### Task to complete
What you return must match the listing below word for word.

### Data provided
======

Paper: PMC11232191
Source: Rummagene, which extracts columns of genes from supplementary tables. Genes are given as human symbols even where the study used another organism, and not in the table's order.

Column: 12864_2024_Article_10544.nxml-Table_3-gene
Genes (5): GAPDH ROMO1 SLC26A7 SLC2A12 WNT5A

======

### Solution
Paper: PMC11232191
Source: Rummagene, which extracts columns of genes from supplementary tables. Genes are given as human symbols even where the study used another organism, and not in the table's order.

Column: 12864_2024_Article_10544.nxml-Table_3-gene
Genes (5): GAPDH ROMO1 SLC26A7 SLC2A12 WNT5A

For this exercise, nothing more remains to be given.